Una morena y una rubia

Publicado el 17 marzo 2014 por Hogaradas @hogaradas

Por Hogaradas
Una morena y una rubia. A esta última la conozco, vive en el barrio, en un portal aquí al lado. La veo a menudo cuando vuelve, imagino que del trabajo. El otro día estrenaba pantalones, era evidente, a las mujeres se nos nota cuándo estrenamos alguna prenda, unos zapatos, un bolso… Ella ese día estrenaba pantalones, blancos en concreto, y creo que botines también. Venía mirándose en todos los escaparates, en los cristales de las puertas de los portales, se miraba sus pantalones, sus botines.
Ayer eran dos, una morena y ella, una rubia. Su amiga había llegado a buscarla en su coche, aparcado frente a su portal, en doble fila. A ésta apenas pude verla, solamente su cara, sus ojos ocultos tras unas gafas XXL, su camiseta blanca que contrastaba con un bronceado bajo mi punto de vista excesivo. Ambas fumando un cigarrillo pegadas al coche, curiosamente al lado de la carretera, en el que podían ser vistas, conscientes de que su presencia llamaría la atención como así era. En el tiempo que estuvieron allí no hubo hombre que pasara en su coche y no se le salieran casi los ojos de las órbitas. Lo sabían, fumaban, charlaban, pero su mente y sus ojos, sobre todo sus ojos, estaban pendientes de todas esas miradas.
Acaban el cigarro, se meten en el coche y se van. Siento cierta envidia y me pregunto adónde, con quién, qué planes tendrán para este sábado en el que el sol ha vuelto a aparecer y a calentar el ambiente. Quizás no tiene ninguno, sólo el de perderse por las calles de algún pueblo de la costa, o de la propia ciudad, comer en alguna terraza disfrutando del sol e ir dejando que discurra la jornada.

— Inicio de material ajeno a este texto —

Molybdopterin biosynthesis in Polynucleobacter aenigmaticus

Class: Cofactor biosynthesis. Proteins placed by automatic annotation (unreviewed entries).

Member: molybdopterin synthase (EC 2.8.1.12). Genes: CBI30_04555 (A0A254QAM5)
  2 [molybdopterin-synthase sulfur-carrier protein]-C-terminal-Gly-aminoethanethioate + cyclic pyranopterin phosphate + H2O = molybdopterin + 2 [molybdopterin-synthase sulfur-carrier protein]-C-terminal Gly-Gly + 2 H(+) [RHEA:26333]
Member: molybdopterin adenylyltransferase (EC 2.7.7.75). Genes: CBI30_04340 (A0A254PZU0)
  molybdopterin + ATP + H(+) = adenylyl-molybdopterin + diphosphate [RHEA:31331]
Member: molybdopterin molybdotransferase (EC 2.10.1.1). Genes: CBI30_10340 (A0A254PRU5)
  adenylyl-molybdopterin + molybdate = Mo-molybdopterin + AMP + H(+) [RHEA:35047]
Member: GTP 3',8-cyclase (EC 4.1.99.22). Genes: moaA (CBI30_10350, A0A254Q1H9)
  GTP + AH2 + S-adenosyl-L-methionine = (8S)-3',8-cyclo-7,8-dihydroguanosine 5'-triphosphate + 5'-deoxyadenosine + L-methionine + A + H(+) [RHEA:49576]
Member: cyclic pyranopterin monophosphate synthase (EC 4.6.1.17). Genes: moaC (CBI30_09550, A0A254PSY5)
  (8S)-3',8-cyclo-7,8-dihydroguanosine 5'-triphosphate = cyclic pyranopterin phosphate + diphosphate [RHEA:49580]
Other members. Genes: CBI30_09605 (A0A254PXY2)
Molybdopterin biosynthesis in Humibacillus xanthopallidus

Class: Cofactor biosynthesis. Proteins placed by automatic annotation (unreviewed entries).

Member: molybdopterin molybdotransferase (EC 2.10.1.1). Genes: FBY41_0586 (A0A543I0W2), FBY41_1418 (A0A543I367)
  adenylyl-molybdopterin + molybdate = Mo-molybdopterin + AMP + H(+) [RHEA:35047]
Member: GTP 3',8-cyclase (EC 4.1.99.22). Genes: moaA (FBY41_3551, A0A543HIM2)
  GTP + AH2 + S-adenosyl-L-methionine = (8S)-3',8-cyclo-7,8-dihydroguanosine 5'-triphosphate + 5'-deoxyadenosine + L-methionine + A + H(+) [RHEA:49576]
Member: cyclic pyranopterin monophosphate synthase (EC 4.6.1.17). Genes: FBY41_0585 (A0A543I0W4)
  (8S)-3',8-cyclo-7,8-dihydroguanosine 5'-triphosphate = cyclic pyranopterin phosphate + diphosphate [RHEA:49580]
Other members. Genes: FBY41_0584 (A0A543I0Z6)
Organism: Arthrobacter livingstonensis. Proteins placed by automatic annotation (unreviewed entries).

Member: molybdopterin molybdotransferase (EC 2.10.1.1). Genes: CVV68_17565 (A0A2V5L2S1), CVV68_03995 (A0A2V5LMQ8)
  adenylyl-molybdopterin + molybdate = Mo-molybdopterin + AMP + H(+) [RHEA:35047]
Member: GTP 3',8-cyclase (EC 4.1.99.22). Genes: moaA (CVV68_17575, A0A2V5L3I5), moaA (CVV68_06830, A0A2V5LLT9)
  GTP + AH2 + S-adenosyl-L-methionine = (8S)-3',8-cyclo-7,8-dihydroguanosine 5'-triphosphate + 5'-deoxyadenosine + L-methionine + A + H(+) [RHEA:49576]
Member: cyclic pyranopterin monophosphate synthase (EC 4.6.1.17). Genes: moaC (CVV68_17560, A0A2V5LGQ5)
  (8S)-3',8-cyclo-7,8-dihydroguanosine 5'-triphosphate = cyclic pyranopterin phosphate + diphosphate [RHEA:49580]

Pathway: molybdopterin biosynthesis (cofactor biosynthesis) in Arthrobacter livingstonensis.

Me recuerdo a mí misma ańos atrás, así, con el plan más apetecible, el de no tener ninguno, el de dejarse llevar de la mano de algún buen amigo o alguna buena amiga y dejar pasar el tiempo, disfrutando en cualquier rincón de cualquier lugar, en esta ciudad donde siempre encontrábamos ese lugar mágico en el que perdernos.
Siento cierta envidia, es cierto, pero a la vez una enorme pereza, tanta que inmediatamente pienso que no cambiaría mi situación privilegiada de espectadora en la terraza en la que me encuentro por ningún otro plan, que no cambiaría mi sábado por el de nadie. Un sábado cualquiera, con ningún plan, ninguno más que el de disfrutar de ese sol que nos caliente, del sonido de las conversaciones de quienes están sentados a nuestro lado, de los saludos de los vecinos, de la visión de quienes van y vienen acera arriba y abajo.
No, definitivamente no existe mejor plan para este sábado, pienso mientras el camarero nos ofrece un pincho para acompańar la cerveza y me saca de mi ensimismamiento.